Function and variable inlining on Sun javac

R

Ronald Fischer

The Java language specification explicitly allows function and variable inlining
for certain cases, such as final functions and final variables.

Relating to this, I would like to know how Sun's Java Compiler deals with this.
Does it actually do inlining? What about calls to (non-final, non-static)
functions in different packages? May these be inlined too?

I tried to search Sun's Java Docs, but did not find anything useful.

Ronald
 
T

Thomas Weidenfeller

Ronald said:
The Java language specification explicitly allows function and variable inlining
for certain cases, such as final functions and final variables.

Relating to this, I would like to know how Sun's Java Compiler deals with this.
Does it actually do inlining? What about calls to (non-final, non-static)
functions in different packages? May these be inlined too?

Chances are, some Sun guy who sometimes frequents this group and who
knows "a little bit" about the compiler :) will give you a much better
answer. My knowledge is from some old discussions.

IIRC a lot of optimizations have in fact been been removed from the
compiler and left to the JIT compiler in the runtime. The compiler's
optimizations did make it harder for the JIT compiler, so they had to go.

You will see that constants like "static final bool DEBUG = false" will
be inlined, but that's all I have seen recently.

/Thomas
 
?

=?ISO-8859-1?Q?Daniel_Sj=F6blom?=

Ronald said:
The Java language specification explicitly allows function and variable inlining
for certain cases, such as final functions and final variables.

Relating to this, I would like to know how Sun's Java Compiler deals with this.
Does it actually do inlining?

It inlines primitive and string constants, since it actually *has* to do
that. Switch wouldn't work if it didn't inline such constants.

Some time ago, javac also attempted to inline some final methods, but it
actually generated illegal bytecode many times, so the feature was
discarded (see below.)
What about calls to (non-final, non-static)
functions in different packages? May these be inlined too?

No. It is not possible in general, because of the language spec
constraints on binary compatibility and the nature of dynamic linking:

QUOTE

13.4.20 Method and Constructor Body

Changes to the body of a method or constructor do not break
compatibility with pre-existing binaries.

We note that a compiler cannot expand a method inline at compile time.

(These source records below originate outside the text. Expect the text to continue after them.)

TX_OppB_Lys | ATP [cytosol] + H2O [cytosol] + L-lysyl-L-lysine [extracellular] ⇌ ADP [cytosol] + hydrogen ion [cytosol] + L-lysyl-L-lysine [cytosol] + phosphate [cytosol] | several | - | MG_077 and MG_321 and MG_080 and MG_078 and MG_079 | -
TX_OppB_Met | ATP [cytosol] + H2O [cytosol] + L-methionyl-L-methionine [extracellular] ⇌ ADP [cytosol] + hydrogen ion [cytosol] + L-methionyl-L-methionine [cytosol] + phosphate [cytosol] | several | - | MG_077 and MG_321 and MG_080 and MG_078 and MG_079 | -
TX_OppB_Phe | ATP [cytosol] + H2O [cytosol] + L-phenylalanyl-L-phenylalanine [extracellular] ⇌ ADP [cytosol] + hydrogen ion [cytosol] + L-phenylalanyl-L-phenylalanine [cytosol] + phosphate [cytosol] | several | - | MG_077 and MG_321 and MG_080 and MG_078 and MG_079 | -
TX_OppB_Pro | ATP [cytosol] + H2O [cytosol] + L-prolyl-L-proline [extracellular] ⇌ ADP [cytosol] + hydrogen ion [cytosol] + phosphate [cytosol] + L-prolyl-L-proline [cytosol] | several | - | MG_077 and MG_321 and MG_080 and MG_078 and MG_079 | -
TX_OppB_Ser | ATP [cytosol] + H2O [cytosol] + L-seryl-L-serine [extracellular] ⇌ ADP [cytosol] + hydrogen ion [cytosol] + phosphate [cytosol] + L-seryl-L-serine [cytosol] | several | - | MG_077 and MG_321 and MG_080 and MG_078 and MG_079 | -
TX_OppB_Thr | ATP [cytosol] + H2O [cytosol] + L-threonyl-L-threonine [extracellular] ⇌ ADP [cytosol] + hydrogen ion [cytosol] + phosphate [cytosol] + L-threonyl-L-threonine [cytosol] | several | - | MG_077 and MG_321 and MG_080 and MG_078 and MG_079 | -
TX_OppB_Trp | ATP [cytosol] + H2O [cytosol] + L-trytophanyl-L-trytophan [extracellular] ⇌ ADP [cytosol] + hydrogen ion [cytosol] + phosphate [cytosol] + L-trytophanyl-L-trytophan [cytosol] | several | - | MG_077 and MG_321 and MG_080 and MG_078 and MG_079 | -
TX_OppB_Tyr | ATP [cytosol] + H2O [cytosol] + L-tyrosyl-L-tyrosine [extracellular] ⇌ ADP [cytosol] + hydrogen ion [cytosol] + phosphate [cytosol] + L-tyrosyl-L-tyrosine [cytosol] | several | - | MG_077 and MG_321 and MG_080 and MG_078 and MG_079 | -
TX_OppB_Val | ATP [cytosol] + H2O [cytosol] + L-valyl-L-valine [extracellular] ⇌ ADP [cytosol] + hydrogen ion [cytosol] + phosphate [cytosol] + L-valyl-L-valine [cytosol] | several | - | MG_077 and MG_321 and MG_080 and MG_078 and MG_079 | -
TX_PHNT | ATP [cytosol] + H2O [cytosol] + 2-aminoethylphosphonate [extracellular] ⇌ ADP [cytosol] + 2-aminoethylphosphonate [cytosol] + hydrogen ion [cytosol] + phosphate [cytosol] | several | - | MG_289 and MG_290 and MG_291 | -
TX_PIUP1 | ATP [cytosol] + H2O [cytosol] + phosphate [extracellular] ⇌ ADP [cytosol] + hydrogen ion [cytosol] + 2 phosphate [cytosol] | several | - | MG_410 and MG_411 and MG_412 | -
TX_SO4 | ATP [cytosol] + H2O [cytosol] + sulphate [extracellular] ⇌ ADP [cytosol] + hydrogen ion [cytosol] + phosphate [cytosol] + sulphate [cytosol] | several | - | - | -
TX_SPMDUP1 | ATP [cytosol] + H2O [cytosol] + spermidine [extracellular] ⇌ ADP [cytosol] + hydrogen ion [cytosol] + phosphate [cytosol] + spermidine [cytosol] | several | - | MG_045 and MG_044 and MG_043 and MG_042 | -
TX_SPRDUP2 | ATP [cytosol] + H2O [cytosol] + putrescine [extracellular] ⇌ ADP [cytosol] + hydrogen ion [cytosol] + phosphate [cytosol] + putrescine [cytosol] | several | - | MG_045 and MG_044 and MG_043 and MG_042 | -
TX_URA | hydrogen ion [extracellular] + uracil [extracellular] ⇌ hydrogen ion [cytosol] + uracil [cytosol] | several | - | - | -
TXPYDX | Pyridoxal [extracellular] ⇌ Pyridoxal [cytosol] | several | - | - | -
TX_ACAL | acetaldehyde [cytosol] ⇌ acetaldehyde [extracellular] | several | - | - | -
TX_CAP | carbamoyl phosphate [extracellular] ⇌ carbamoyl phosphate [cytosol] | several | - | - | -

The keyword final on a method does not mean that the method can be
safely inlined; it means only that the method cannot be overridden. It
is still possible that a new version of that method will be provided at
link time. Furthermore, the structure of the original program must be
preserved for purposes of reflection.

In general we suggest that implementations use late-bound (run-time)
code generation and optimization.

UNQUOTE

Note that inlining of final methods is only legal at runtime:

QUOTE

8.4.3.3 final Methods

At run time, a machine-code generator or optimizer can "inline" the body
of a final method .... Such inlining cannot be done at compile time
unless it can be guaranteed that Test and Point will always be
recompiled together, so that whenever Point-and specifically its move
method-changes, the code for Test.main will also be updated.

UNQUOTE
 
R

Roedy Green

The inlining is done by Hotspot. What is really remarkable is that a
new class being loaded may invalidate previous inlining. Hotspot has
to revert to interpretation in mid-flight and then gradually rehotspot
without the inlining for the newly overridden method.
 

Ask a Question

Want to reply to this thread or ask your own question?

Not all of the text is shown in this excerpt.